What is needed is an exact copy of the lines in the listing below, from the one with "24. efflux of" up to and including the one with "chloride [cytosol] + Losartan-E3174/", with no other lines.

RECORDS SHOWN
Start of Block

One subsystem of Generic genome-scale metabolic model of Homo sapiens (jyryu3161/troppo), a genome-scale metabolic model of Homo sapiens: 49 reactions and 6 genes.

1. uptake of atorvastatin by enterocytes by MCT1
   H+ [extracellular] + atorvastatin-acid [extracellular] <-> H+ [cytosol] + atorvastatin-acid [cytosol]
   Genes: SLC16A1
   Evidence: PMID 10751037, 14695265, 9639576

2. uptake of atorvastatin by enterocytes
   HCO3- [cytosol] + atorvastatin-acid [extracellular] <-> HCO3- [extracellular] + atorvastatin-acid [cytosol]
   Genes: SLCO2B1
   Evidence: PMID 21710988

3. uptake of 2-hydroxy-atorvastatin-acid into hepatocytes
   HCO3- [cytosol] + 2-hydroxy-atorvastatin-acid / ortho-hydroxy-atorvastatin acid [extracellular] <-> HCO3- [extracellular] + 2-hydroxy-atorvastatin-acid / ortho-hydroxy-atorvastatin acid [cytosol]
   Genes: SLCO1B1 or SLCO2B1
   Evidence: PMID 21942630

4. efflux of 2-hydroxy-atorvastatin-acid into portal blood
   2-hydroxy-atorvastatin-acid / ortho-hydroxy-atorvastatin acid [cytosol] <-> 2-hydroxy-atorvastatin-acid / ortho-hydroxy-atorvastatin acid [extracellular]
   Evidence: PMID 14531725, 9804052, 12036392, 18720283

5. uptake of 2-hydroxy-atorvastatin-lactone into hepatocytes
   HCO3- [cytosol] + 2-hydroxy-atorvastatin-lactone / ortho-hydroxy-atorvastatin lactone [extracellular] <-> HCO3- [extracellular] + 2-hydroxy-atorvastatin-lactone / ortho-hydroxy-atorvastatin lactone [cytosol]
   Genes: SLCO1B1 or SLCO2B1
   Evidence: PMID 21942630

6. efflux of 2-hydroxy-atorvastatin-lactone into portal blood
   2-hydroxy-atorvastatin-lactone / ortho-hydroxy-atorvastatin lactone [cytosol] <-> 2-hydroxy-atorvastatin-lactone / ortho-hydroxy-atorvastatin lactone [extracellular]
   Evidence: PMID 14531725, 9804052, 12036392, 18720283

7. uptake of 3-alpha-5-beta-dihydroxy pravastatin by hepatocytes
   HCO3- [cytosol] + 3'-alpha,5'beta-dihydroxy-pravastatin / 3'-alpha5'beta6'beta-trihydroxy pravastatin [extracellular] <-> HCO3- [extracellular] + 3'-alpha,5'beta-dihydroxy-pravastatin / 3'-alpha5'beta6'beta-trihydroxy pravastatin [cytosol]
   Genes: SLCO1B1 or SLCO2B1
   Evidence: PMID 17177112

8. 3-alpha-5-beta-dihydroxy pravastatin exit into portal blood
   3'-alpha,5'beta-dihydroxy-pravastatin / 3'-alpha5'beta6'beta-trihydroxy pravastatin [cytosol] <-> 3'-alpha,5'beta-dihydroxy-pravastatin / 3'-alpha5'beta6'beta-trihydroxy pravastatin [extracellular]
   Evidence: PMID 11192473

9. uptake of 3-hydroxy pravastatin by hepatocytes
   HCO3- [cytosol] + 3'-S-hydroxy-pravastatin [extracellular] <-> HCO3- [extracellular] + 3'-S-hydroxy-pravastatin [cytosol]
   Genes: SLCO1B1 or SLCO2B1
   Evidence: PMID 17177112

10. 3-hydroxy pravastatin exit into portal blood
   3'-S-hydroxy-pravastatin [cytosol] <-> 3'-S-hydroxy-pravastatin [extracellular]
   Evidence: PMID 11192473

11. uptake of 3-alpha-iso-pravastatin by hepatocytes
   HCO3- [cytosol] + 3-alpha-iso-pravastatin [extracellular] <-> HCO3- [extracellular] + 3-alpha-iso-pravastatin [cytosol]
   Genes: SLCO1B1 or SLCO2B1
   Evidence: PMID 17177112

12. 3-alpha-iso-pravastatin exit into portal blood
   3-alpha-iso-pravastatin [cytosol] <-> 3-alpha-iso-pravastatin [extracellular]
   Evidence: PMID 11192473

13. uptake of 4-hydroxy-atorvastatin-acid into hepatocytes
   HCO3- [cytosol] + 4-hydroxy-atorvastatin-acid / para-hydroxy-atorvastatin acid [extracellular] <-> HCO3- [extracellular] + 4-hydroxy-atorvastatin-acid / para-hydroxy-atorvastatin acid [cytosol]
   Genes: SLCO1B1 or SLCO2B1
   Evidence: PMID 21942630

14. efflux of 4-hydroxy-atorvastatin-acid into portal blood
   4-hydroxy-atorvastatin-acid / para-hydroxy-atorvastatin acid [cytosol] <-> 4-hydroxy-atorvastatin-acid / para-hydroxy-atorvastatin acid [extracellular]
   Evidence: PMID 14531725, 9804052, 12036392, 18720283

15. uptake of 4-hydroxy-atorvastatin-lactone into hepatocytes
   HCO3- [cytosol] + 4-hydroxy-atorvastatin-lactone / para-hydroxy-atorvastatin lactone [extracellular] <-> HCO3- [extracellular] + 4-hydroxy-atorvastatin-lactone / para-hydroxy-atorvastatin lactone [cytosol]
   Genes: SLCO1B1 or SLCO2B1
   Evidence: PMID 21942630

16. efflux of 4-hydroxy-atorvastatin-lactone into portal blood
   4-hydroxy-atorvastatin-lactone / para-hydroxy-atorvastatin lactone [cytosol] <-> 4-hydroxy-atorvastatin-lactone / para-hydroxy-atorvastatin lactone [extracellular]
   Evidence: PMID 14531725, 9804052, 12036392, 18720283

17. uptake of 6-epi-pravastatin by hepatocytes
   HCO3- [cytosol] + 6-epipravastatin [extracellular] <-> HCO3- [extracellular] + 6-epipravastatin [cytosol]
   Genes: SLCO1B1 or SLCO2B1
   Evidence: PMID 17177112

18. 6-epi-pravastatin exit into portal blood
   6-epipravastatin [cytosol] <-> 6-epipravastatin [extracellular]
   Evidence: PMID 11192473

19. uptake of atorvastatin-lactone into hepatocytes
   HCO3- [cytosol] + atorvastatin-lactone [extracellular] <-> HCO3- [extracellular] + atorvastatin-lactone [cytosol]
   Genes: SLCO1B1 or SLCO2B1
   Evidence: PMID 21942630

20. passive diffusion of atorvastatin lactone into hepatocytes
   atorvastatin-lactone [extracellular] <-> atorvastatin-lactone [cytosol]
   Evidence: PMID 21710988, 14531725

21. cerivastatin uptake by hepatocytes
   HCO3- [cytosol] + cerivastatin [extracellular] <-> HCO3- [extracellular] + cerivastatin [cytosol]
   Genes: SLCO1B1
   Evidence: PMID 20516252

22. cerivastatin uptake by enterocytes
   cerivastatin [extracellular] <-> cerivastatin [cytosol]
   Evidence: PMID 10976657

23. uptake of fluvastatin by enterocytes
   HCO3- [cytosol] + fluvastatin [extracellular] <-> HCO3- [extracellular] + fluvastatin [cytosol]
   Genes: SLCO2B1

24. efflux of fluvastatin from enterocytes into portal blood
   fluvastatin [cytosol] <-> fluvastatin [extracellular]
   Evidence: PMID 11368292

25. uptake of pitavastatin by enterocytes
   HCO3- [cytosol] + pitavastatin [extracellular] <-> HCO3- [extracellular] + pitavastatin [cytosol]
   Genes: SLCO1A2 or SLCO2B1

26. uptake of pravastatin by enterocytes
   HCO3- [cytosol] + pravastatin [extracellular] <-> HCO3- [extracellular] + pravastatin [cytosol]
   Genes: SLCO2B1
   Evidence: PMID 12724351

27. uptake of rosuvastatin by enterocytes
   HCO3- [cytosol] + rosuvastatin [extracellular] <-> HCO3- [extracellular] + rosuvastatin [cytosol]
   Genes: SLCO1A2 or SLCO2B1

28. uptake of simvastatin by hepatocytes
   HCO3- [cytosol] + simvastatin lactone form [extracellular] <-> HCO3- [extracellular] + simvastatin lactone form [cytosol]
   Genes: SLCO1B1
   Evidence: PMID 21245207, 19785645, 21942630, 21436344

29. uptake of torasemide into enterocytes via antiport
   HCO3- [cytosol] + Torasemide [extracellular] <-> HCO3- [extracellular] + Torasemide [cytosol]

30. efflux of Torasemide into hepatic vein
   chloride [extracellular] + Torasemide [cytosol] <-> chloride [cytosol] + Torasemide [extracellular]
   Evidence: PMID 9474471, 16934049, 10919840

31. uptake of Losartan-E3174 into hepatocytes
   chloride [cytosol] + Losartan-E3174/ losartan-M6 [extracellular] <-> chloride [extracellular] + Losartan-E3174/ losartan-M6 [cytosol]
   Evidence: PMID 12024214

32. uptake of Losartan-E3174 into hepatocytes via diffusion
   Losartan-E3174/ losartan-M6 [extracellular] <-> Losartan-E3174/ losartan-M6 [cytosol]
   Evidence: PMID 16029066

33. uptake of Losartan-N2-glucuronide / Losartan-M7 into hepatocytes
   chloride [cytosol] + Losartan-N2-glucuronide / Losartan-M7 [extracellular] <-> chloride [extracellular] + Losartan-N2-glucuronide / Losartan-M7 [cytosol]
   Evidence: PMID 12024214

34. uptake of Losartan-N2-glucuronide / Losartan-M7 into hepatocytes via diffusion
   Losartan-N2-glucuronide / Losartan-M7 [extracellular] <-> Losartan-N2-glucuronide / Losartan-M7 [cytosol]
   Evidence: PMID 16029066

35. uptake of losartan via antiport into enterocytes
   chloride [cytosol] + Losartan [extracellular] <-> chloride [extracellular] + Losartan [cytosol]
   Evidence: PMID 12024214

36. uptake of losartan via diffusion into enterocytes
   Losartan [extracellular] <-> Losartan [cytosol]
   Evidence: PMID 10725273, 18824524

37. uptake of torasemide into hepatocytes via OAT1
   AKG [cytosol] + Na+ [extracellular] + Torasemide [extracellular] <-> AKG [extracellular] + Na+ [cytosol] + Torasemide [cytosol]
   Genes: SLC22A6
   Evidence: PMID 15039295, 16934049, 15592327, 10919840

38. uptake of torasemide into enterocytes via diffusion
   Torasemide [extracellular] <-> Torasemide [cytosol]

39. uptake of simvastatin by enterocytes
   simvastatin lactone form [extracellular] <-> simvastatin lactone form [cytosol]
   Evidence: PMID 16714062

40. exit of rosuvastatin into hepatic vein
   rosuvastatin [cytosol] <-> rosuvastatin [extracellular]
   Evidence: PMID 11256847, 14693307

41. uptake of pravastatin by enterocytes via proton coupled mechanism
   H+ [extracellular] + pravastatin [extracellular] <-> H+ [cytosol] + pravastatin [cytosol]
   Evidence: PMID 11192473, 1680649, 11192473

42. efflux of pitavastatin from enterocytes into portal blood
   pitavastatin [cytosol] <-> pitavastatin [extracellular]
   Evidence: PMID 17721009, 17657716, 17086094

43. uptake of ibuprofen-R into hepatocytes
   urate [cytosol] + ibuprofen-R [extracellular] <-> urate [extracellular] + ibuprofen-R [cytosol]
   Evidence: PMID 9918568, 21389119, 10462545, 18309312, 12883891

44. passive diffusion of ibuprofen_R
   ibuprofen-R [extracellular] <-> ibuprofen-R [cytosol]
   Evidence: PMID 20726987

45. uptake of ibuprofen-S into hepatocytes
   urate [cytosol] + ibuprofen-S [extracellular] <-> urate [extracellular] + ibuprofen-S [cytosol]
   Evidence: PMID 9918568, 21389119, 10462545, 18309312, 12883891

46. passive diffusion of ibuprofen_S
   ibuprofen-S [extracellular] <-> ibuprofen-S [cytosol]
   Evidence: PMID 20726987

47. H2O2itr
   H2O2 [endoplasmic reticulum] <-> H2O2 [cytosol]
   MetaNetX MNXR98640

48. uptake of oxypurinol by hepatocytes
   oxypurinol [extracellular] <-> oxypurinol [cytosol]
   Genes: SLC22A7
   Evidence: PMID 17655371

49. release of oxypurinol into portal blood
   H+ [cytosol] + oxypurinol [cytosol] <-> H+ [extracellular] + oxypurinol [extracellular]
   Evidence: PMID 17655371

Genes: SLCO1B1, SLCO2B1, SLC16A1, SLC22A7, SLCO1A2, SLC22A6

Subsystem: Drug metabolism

End of Block
Start of Block

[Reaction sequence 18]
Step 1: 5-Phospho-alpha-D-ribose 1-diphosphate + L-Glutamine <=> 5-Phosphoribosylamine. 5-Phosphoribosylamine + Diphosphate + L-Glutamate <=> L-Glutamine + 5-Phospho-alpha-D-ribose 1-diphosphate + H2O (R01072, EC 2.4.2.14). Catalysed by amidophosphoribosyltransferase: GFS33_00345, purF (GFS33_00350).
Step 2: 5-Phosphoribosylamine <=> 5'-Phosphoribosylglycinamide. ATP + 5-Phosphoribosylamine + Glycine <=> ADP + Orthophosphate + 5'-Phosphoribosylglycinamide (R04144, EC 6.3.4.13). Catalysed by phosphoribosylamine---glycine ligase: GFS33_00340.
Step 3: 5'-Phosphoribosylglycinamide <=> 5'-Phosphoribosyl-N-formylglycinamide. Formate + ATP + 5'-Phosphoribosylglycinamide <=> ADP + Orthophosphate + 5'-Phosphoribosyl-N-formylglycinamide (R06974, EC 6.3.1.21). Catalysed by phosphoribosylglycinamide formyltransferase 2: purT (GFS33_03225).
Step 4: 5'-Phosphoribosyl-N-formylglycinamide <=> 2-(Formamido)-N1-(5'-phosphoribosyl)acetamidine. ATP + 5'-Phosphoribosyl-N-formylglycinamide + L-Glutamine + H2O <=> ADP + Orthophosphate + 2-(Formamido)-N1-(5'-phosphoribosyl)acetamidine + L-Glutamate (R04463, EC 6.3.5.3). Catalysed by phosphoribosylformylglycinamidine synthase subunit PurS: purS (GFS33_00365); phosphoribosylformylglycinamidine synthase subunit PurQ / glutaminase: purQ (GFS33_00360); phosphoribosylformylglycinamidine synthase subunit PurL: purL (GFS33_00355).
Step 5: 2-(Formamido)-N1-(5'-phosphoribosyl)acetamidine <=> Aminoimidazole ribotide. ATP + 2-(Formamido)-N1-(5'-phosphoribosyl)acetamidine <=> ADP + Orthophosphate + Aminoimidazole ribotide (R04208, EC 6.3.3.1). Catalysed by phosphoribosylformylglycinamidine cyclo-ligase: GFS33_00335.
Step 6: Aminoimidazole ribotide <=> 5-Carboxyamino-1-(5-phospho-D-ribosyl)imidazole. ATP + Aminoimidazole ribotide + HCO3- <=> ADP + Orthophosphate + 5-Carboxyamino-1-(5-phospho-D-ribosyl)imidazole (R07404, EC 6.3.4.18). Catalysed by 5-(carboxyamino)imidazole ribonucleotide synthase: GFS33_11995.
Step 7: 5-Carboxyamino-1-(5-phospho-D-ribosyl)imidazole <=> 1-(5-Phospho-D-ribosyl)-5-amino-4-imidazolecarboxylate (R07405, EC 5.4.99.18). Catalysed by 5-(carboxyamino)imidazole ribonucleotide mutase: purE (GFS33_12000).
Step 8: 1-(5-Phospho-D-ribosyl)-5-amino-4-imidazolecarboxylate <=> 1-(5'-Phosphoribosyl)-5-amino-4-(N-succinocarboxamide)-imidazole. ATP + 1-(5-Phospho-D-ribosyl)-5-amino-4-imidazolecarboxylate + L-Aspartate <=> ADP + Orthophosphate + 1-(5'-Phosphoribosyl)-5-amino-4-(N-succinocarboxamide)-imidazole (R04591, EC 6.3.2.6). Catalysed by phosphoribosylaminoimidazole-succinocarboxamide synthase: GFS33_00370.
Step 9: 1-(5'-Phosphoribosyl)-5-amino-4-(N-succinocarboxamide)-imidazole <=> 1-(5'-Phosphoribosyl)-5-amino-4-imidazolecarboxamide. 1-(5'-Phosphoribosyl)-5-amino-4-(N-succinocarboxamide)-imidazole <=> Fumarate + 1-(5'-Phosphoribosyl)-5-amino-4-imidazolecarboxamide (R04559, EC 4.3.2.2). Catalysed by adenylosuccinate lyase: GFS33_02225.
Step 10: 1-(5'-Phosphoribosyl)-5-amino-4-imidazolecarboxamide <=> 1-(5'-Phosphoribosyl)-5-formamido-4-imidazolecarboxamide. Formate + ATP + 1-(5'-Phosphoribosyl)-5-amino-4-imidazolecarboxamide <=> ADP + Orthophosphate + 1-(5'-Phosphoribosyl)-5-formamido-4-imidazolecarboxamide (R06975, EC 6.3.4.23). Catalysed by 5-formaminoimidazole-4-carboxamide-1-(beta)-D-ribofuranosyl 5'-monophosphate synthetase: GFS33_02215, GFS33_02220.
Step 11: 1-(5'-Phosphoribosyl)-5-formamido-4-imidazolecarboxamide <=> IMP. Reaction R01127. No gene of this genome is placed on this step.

End of Block

RESULT OF THE TASK
24. efflux of fluvastatin from enterocytes into portal blood
   fluvastatin [cytosol] <-> fluvastatin [extracellular]
   Evidence: PMID 11368292

25. uptake of pitavastatin by enterocytes
   HCO3- [cytosol] + pitavastatin [extracellular] <-> HCO3- [extracellular] + pitavastatin [cytosol]
   Genes: SLCO1A2 or SLCO2B1

26. uptake of pravastatin by enterocytes
   HCO3- [cytosol] + pravastatin [extracellular] <-> HCO3- [extracellular] + pravastatin [cytosol]
   Genes: SLCO2B1
   Evidence: PMID 12724351

27. uptake of rosuvastatin by enterocytes
   HCO3- [cytosol] + rosuvastatin [extracellular] <-> HCO3- [extracellular] + rosuvastatin [cytosol]
   Genes: SLCO1A2 or SLCO2B1

28. uptake of simvastatin by hepatocytes
   HCO3- [cytosol] + simvastatin lactone form [extracellular] <-> HCO3- [extracellular] + simvastatin lactone form [cytosol]
   Genes: SLCO1B1
   Evidence: PMID 21245207, 19785645, 21942630, 21436344

29. uptake of torasemide into enterocytes via antiport
   HCO3- [cytosol] + Torasemide [extracellular] <-> HCO3- [extracellular] + Torasemide [cytosol]

30. efflux of Torasemide into hepatic vein
   chloride [extracellular] + Torasemide [cytosol] <-> chloride [cytosol] + Torasemide [extracellular]
   Evidence: PMID 9474471, 16934049, 10919840

31. uptake of Losartan-E3174 into hepatocytes
   chloride [cytosol] + Losartan-E3174/ losartan-M6 [extracellular] <-> chloride [extracellular] + Losartan-E3174/ losartan-M6 [cytosol]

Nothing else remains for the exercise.